En un hecho sin antecedentes, el 23 de enero del 2004, la jueza María Bedecarrat sometió a proceso al árbitro y los dos auxiliares de línea que controlaron un partido por la Copa Presudamericana, entre la Universidad Católica y Provincial Osorno.

La medida tomada por la jueza afecta a Patricio Polic, a Héctor Poblete y a Mario Vargas, quienes dirigieron el polémico encuentro disputado el 2 de septiembre del 2003. La titular del Segundo Juzgado del Crimen de Osorno consideró que Polic, que actuó como árbitro central, así como sus auxiliares, violaron normas de la ley de violencia en los estadios, pues tuvieron una mala presentación que derivó en desórdenes.

En este caso, la terna arbitral habría actuado como instigadora de la violencia en el espectáculo deportivo. El partido se jugó en la sureña ciudad de Osorno y concluyó con una victoria de la UC, que de esa forma pasó a la fase internacional de la Copa Sudamericana.

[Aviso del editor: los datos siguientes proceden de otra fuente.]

# Nicotinate and nicotinamide metabolism - Klebsiella sp. PCX
KEGG pathway klx00760
Organism: Klebsiella sp. PCX (Prokaryotes > Bacteria > Enterobacteria > Klebsiella)
Only part of this genome's gene assignments is listed here.
Class: Metabolism > Metabolism of cofactors and vitamins

## NAD biosynthesis, aspartate => quinolinate => NAD (module M00115, complete in this genome)
1) L-Aspartate => Iminoaspartate. L-Aspartate + Oxygen <=> Iminoaspartate + Hydrogen peroxide (R00481, EC 1.4.3.16). Catalysed by L-aspartate oxidase: nadB (GQR96_18410).
2) Iminoaspartate => Quinolinate. Quinolinate + 2 H2O + Orthophosphate <=> Iminoaspartate + Glycerone phosphate (R04292, EC 2.5.1.72). Catalysed by quinolinate synthase: nadA (GQR96_07465).
3) Quinolinate => Nicotinate D-ribonucleotide. Nicotinate D-ribonucleotide + Diphosphate + CO2 <=> Quinolinate + 5-Phospho-alpha-D-ribose 1-diphosphate (R03348, EC 2.4.2.19). Catalysed by nicotinate-nucleotide pyrophosphorylase (carboxylating): nadC (GQR96_04025).
4) Nicotinate D-ribonucleotide <=> Deamino-NAD+. ATP + Nicotinate D-ribonucleotide <=> Diphosphate + Deamino-NAD+ (R03005, EC 2.7.7.1, 2.7.7.18). Catalysed by nicotinate-nucleotide adenylyltransferase: nadD (GQR96_07020); HTH-type transcriptional regulator, transcriptional repressor of NAD biosynthesis genes: nadR (GQR96_03405).
5) Deamino-NAD+ => NAD+. ATP + Deamino-NAD+ + Ammonia <=> AMP + Diphosphate + NAD+ (R00189, EC 6.3.1.5). Catalysed by NAD+ synthase: nadE (GQR96_09935).

## Further reactions
Succinate semialdehyde => Succinate. Succinate semialdehyde + NAD+ + H2O <=> Succinate + NADH + H+ (R00713, EC 1.2.1.16, 1.2.1.24). Catalysed by succinate-semialdehyde dehydrogenase: sad (GQR96_11715).
Succinate semialdehyde => Succinate. Succinate semialdehyde + NADP+ + H2O <=> Succinate + NADPH + H+ (R00714, EC 1.2.1.16). Catalysed by succinate-semialdehyde dehydrogenase: sad.
Nicotinate D-ribonucleotide <=> Nicotinate. Nicotinate D-ribonucleotide + Diphosphate + ADP + Orthophosphate <=> Nicotinate + 5-Phospho-alpha-D-ribose 1-diphosphate + ATP + H2O + H+ (R01724, EC 6.3.4.21). Catalysed by nicotinate phosphoribosyltransferase: pncB (GQR96_08480).
Nicotinate D-ribonucleotide => Nicotinate D-ribonucleoside. Nicotinate D-ribonucleotide + H2O <=> Nicotinate D-ribonucleoside + Orthophosphate (R03346, EC 3.1.3.5). Catalysed by 5'/3'-nucleotidase: surE (GQR96_19385); 5'-nucleotidase / UDP-sugar diphosphatase: ushA (GQR96_05820).
Nicotinate D-ribonucleoside <=> Nicotinate. Nicotinate D-ribonucleoside + Orthophosphate <=> Nicotinate + alpha-D-Ribose 1-phosphate + H+ (R02295, EC 2.4.2.1). Catalysed by purine-nucleoside phosphorylase: deoD (GQR96_03380).
Deamino-NAD+ => Nicotinate D-ribonucleotide. Deamino-NAD+ + H2O <=> AMP + Nicotinate D-ribonucleotide (R03004, EC 3.6.1.22, 3.6.1.9). Catalysed by NAD+ diphosphatase: nudC (GQR96_01140); nucleoside triphosphate diphosphatase: mazG (GQR96_19480).
Nicotinamide => Nicotinate. Nicotinamide + H2O <=> Nicotinate + Ammonia (R01268, EC 3.5.1.19). Catalysed by nicotinamidase/pyrazinamidase: pncA (GQR96_09800).
NAD+ => Nicotinamide D-ribonucleotide. NAD+ + H2O <=> AMP + Nicotinamide D-ribonucleotide (R00103, EC 3.6.1.22, 3.6.1.9). Catalysed by NAD+ diphosphatase: nudC; nucleoside triphosphate diphosphatase: mazG.
Nicotinamide D-ribonucleotide <=> NAD+. ATP + Nicotinamide D-ribonucleotide <=> Diphosphate + NAD+ (R00137, EC 2.7.7.1, 2.7.7.18). Catalysed by nicotinate-nucleotide adenylyltransferase: nadD; HTH-type transcriptional regulator, transcriptional repressor of NAD biosynthesis genes: nadR.
NAD+ => NADP+. ATP + NAD+ <=> ADP + NADP+ (R00104, EC 2.7.1.23). Catalysed by NAD+ kinase: nadK (GQR96_18605).
NAD+ <=> NADP+. NADPH + NAD+ <=> NADP+ + NADH (R00112, EC 1.6.1.1). Catalysed by NAD(P) transhydrogenase: sthA (GQR96_00525).
NAD+ => Nicotinamide. NAD+ + Histone N6-acetyl-L-lysine + H2O <=> Nicotinamide + Histone-L-lysine + O-Acetyl-ADP-ribose + H+ (R10633, EC 2.3.1.286). Catalysed by NAD-dependent protein deacetylase/lipoamidase: cobB (GQR96_09295).
NAD+ => Nicotinamide. NAD+ + Protein N6-acetyl-L-lysine + H2O <=> Nicotinamide + Protein lysine + O-Acetyl-ADP-ribose + H+ (R10634, EC 2.3.1.286). Catalysed by NAD-dependent protein deacetylase/lipoamidase: cobB.
NAD+ <=> NADP+. NADPH + NAD+ + H+ <=> NADP+ + NADH + H+ (R13176, EC 7.1.1.1). Catalysed by proton-translocating NAD(P)+ transhydrogenase subunit beta: pntB (GQR96_11115).
Nicotinamide D-ribonucleotide => Nicotinate D-ribonucleotide. Nicotinamide D-ribonucleotide + H2O <=> Nicotinate D-ribonucleotide + Ammonia (R02322, EC 3.5.1.42). Catalysed by nicotinamide-nucleotide amidase: pncC (GQR96_19005).
Nicotinamide D-ribonucleotide => Nicotinamide-beta-riboside. Nicotinamide D-ribonucleotide + H2O <=> Nicotinamide-beta-riboside + Orthophosphate (R02323, EC 3.1.3.5). Catalysed by 5'/3'-nucleotidase: surE; 5'-nucleotidase / UDP-sugar diphosphatase: ushA.
Nicotinamide-beta-riboside <=> Nicotinamide. Nicotinamide-beta-riboside + Orthophosphate <=> Nicotinamide + alpha-D-Ribose 1-phosphate (R02294, EC 2.4.2.1). Catalysed by purine-nucleoside phosphorylase: deoD.
Nicotinamide-beta-riboside => Nicotinamide D-ribonucleotide. ATP + Nicotinamide-beta-riboside <=> ADP + Nicotinamide D-ribonucleotide (R02324, EC 2.7.1.22). Catalysed by HTH-type transcriptional regulator, transcriptional repressor of NAD biosynthesis genes: nadR.

## Modules complete in this genome
NAD biosynthesis, aspartate => quinolinate => NAD (M00115)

La UC perdió por 1-0 el partido de ida, en Santiago, y en su visita a Osorno ganó 2-1 en el tiempo reglamentario, por lo que fue necesario desempatar con disparos desde el punto penal, que a la postre favorecieron al equipo de la capital.

Polic recibió críticas por una presunta actuación en favor de la UC, pues sancionó contra Provincial Osorno un penal que aparentemente no existió y además no validó un gol al equipo local, a pesar de que pelota alcanzó a superar la línea de meta.

LLEGÓ AL CONGRESO

El diputado Javier Hernández (UDI) instauró una demanda por presunta estafa residual, con el argumento de que el equipo de su ciudad perdió dinero por no haber pasado a la siguiente fase del torneo.

A finales del año pasado, la Confederación Sudamericana de Fútbol anunció que Polic está inhabilitado para conducir partidos internacionales. Por su parte, el Comité de Arbitros de la Asociación Nacional de Fútbol Profesional de Chile (ANFP) decidió ir más allá, y no incluyó a Polic en la lista que anualmente le entrega a la FIFA con los nombres de los jueces que representan al país en el ámbito mundial.

La pena se cursó en forma extensiva para sus asistentes, Mario Vargas y Héctor Poblete. Según el entonces presidente de la Asociación Nacional de Fútbol Profesional, Reinaldo Sánchez, “todos nos sentimos avergonzados. De hecho, la Confederación suspendió con ocho meses a todos los responsables de esos sucesos, a los tres, porque también incluyó a los asistentes”.